Пархоменко по молодости считал особенным и только ему принадлежащим то громадное чувство общности, которое охватило его тогда в балке, на массовке, у костра. А сейчас, возле этого дома цвета светло-желтой охры, у сосновых ящиков, морозным солнечным днем Пархоменко понял, что такое же огромное чувство общности испытывают все люди, все рабочие, собравшиеся здесь. И ему приятно было это понять.
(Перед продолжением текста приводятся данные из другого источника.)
One subsystem of 1234 (emmaatlls/git_repository_emma), a genome-scale metabolic model of an organism or community that the file does not name: 17 reactions and 11 genes.
The model file names no subsystems; reactions are grouped by the subsystem or pathway that their identifiers have in BiGG, VMH, KEGG or MetaCyc.

reaction | equation | compartment | EC | gene rule | PMID
Ampicilin  transport out via proton antiport TtgABC system  cytoplasmexternal | Ampicillin [cytosol] + H+ [periplasm] -> Ampicillin [extracellular space] + H+ [cytosol] | several | - | (ECPGAH_01888 and ECPGAH_01889) or (ECPGAH_04089 and ECPGAH_04090) | -
Ampicilin  transport out via proton antiport TtgABC system  periplasmexternal | Ampicillin [periplasm] + H+ [periplasm] -> Ampicillin [extracellular space] + H+ [cytosol] | several | - | (ECPGAH_01888 and ECPGAH_01889) or (ECPGAH_04089 and ECPGAH_04090) | -
Chloramphenicol extrusion | Chloramphenicol [cytosol] + H+ [periplasm] -> Chloramphenicol [extracellular space] + H+ [cytosol] | several | - | (ECPGAH_01888 and ECPGAH_01889) or (ECPGAH_04089 and ECPGAH_04090) | -
Formaldehyde extrusion pump | Formaldehyde [cytosol] + H+ [periplasm] -> Formaldehyde [extracellular space] + H+ [cytosol] | several | - | ECPGAH_01887 and ECPGAH_03767 and ECPGAH_03768 | -
Formaldehyde extrusion  pp | Formaldehyde [cytosol] + H+ [periplasm] -> Formaldehyde [periplasm] + H+ [cytosol] | several | - | ECPGAH_03224 or ECPGAH_04155 | -
Indole 3 acetic acid export  periplasm | H+ [periplasm] + Indole 3 acetate [cytosol] -> H+ [cytosol] + Indole 3 acetate [periplasm] | several | - | ECPGAH_00103 | -
Indole transport out via proton antiport  cytosolexternal | H+ [periplasm] + Indole [cytosol] -> H+ [cytosol] + Indole [extracellular space] | several | - | (ECPGAH_01888 and ECPGAH_01889) or (ECPGAH_04089 and ECPGAH_04090) | -
Indole transport out via proton antiport  periplasmexternal | H+ [periplasm] + Indole [periplasm] -> H+ [cytosol] + Indole [extracellular space] | several | - | (ECPGAH_01888 and ECPGAH_01889) or (ECPGAH_04089 and ECPGAH_04090) | -
M xylene  transport out via proton antiport  cytosolexternal | H+ [periplasm] + M-Xylene [cytosol] -> H+ [cytosol] + M-Xylene [extracellular space] | several | - | (ECPGAH_01888 and ECPGAH_01889) or (ECPGAH_04089 and ECPGAH_04090) | -
M xylene transport out via proton antiport  periplasmexternal | H+ [periplasm] + M-Xylene [periplasm] -> H+ [cytosol] + M-Xylene [extracellular space] | several | - | (ECPGAH_01888 and ECPGAH_01889) or (ECPGAH_04089 and ECPGAH_04090) | -
P xylene  transport out via proton antiport  cytosolexternal | H+ [periplasm] + P-methyltoluene [cytosol] -> H+ [cytosol] + P-methyltoluene [extracellular space] | several | - | (ECPGAH_01888 and ECPGAH_01889) or (ECPGAH_04089 and ECPGAH_04090) | -
P xylene transport out via proton antiport  periplasmexternal | H+ [periplasm] + P-methyltoluene [periplasm] -> H+ [cytosol] + P-methyltoluene [extracellular space] | several | - | (ECPGAH_01888 and ECPGAH_01889) or (ECPGAH_04089 and ECPGAH_04090) | -
Toluene  transport out via proton antiport  cytosolexternal | H+ [periplasm] + Toluene [cytosol] -> H+ [cytosol] + Toluene [extracellular space] | several | - | (ECPGAH_01888 and ECPGAH_01889) or (ECPGAH_04089 and ECPGAH_04090) | -
Toluene  transport out via proton antiport  cytosolperiplasm | H+ [periplasm] + Toluene [cytosol] -> H+ [cytosol] + Toluene [periplasm] | several | - | ECPGAH_00076 | -
Toluene transport out via proton antiport  periplasmexternal | H+ [periplasm] + Toluene [periplasm] -> H+ [cytosol] + Toluene [extracellular space] | several | - | (ECPGAH_01888 and ECPGAH_01889) or (ECPGAH_04089 and ECPGAH_04090) | -
Tetracycline transport via TtgABC  system | H+ [periplasm] + Tetracycline [cytosol] -> H+ [cytosol] + Tetracycline [extracellular space] | several | - | (ECPGAH_01888 and ECPGAH_01889) or (ECPGAH_04089 and ECPGAH_04090) | -
Tetracycline Efflux  MSF | H+ [periplasm] + Tetracycline [cytosol] -> H+ [cytosol] + Tetracycline [periplasm] | several | - | ECPGAH_00076 | -

Subsystem: Transport, solvent extrusion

Рабочих это чувство охватывает по-разному. Иные, захлестнутые надеждой, как водопадом, стоят, сложив руки на груди и опустив голову. Иные, рисуя себе успех, смотрят в небо, где медленно идут кроткие, нежно-лиловые зимние облака. Иные беспокойно слушают речь, разбирая ее, наслаждаясь и немного пугаясь; на лицах у таких написано: «А не очень ли рано?» Большинство же переглядывается, как бы ручаясь за правильность и смелость высказанных оратором мыслей. Они уже подхвачены трепетным и горячим дыханием опасности и победы… Бесследно уходят капризные, роящиеся, суетливые опасения, внушенные меньшевиками и эсерами. Рябой старик с пепельным лицом, тот, что не хотел выключить мотор, оперся руками об ящик, смотрит в лицо Ворошилову и кричит:
— Верна-а!..
— Та-ак! Верна-а!.. — подхватывают передние.
Позади собравшихся стоят на санях возчики в длинных тулупах. Под их ногами слегка звенят длинные аметистовые, запорошенные снегом, полосы железа. Возчики, тощие рязанские мужики, безобидные и покорные, тоже захвачены речью. В особенности один, длиннобородый, в серых валенках. Он так машет шапкой, что из нее летят клочья шерсти. Он сипло кричит:
— Бастовать всем без передышки! Роняй хозяев, вали!
— Комиссию выбирать, — отвечает ему из передних рядов рябой старик. — Ворошилова-а!..
И Ворошилов начинает перечислять требования рабочих.
— Восьмичасовой рабочий день… открытие столовой, а то черт знает что и где едим… прибавку к заработной плате… баню…
Он оглядывает рабочих, что тесно собрались вокруг него, и добавляет:
— Советы рабочих депутатов!
Дальше уже начинается такой крик, махание шапками, топот, шум, что ничего разобрать невозможно, кроме основного: что большевикам верят, что комиссией должен руководить Ворошилов.
Оратор, свободно опустив руки, стоит неподвижно. Он отдыхает. Видно, что ему очень легко и радостно, и Александр начинает понимать, какого большого напряжения воли и ума стоит та кажущаяся легкость, с которой оратор говорил и как бы клал руками воображаемые камни. Как трудно выбрать настоящие, короткие и емкие слова: их легче, чем поднять и опустить большие десятипудовые плиты.
Называют комиссию. Ворошилов назван первым.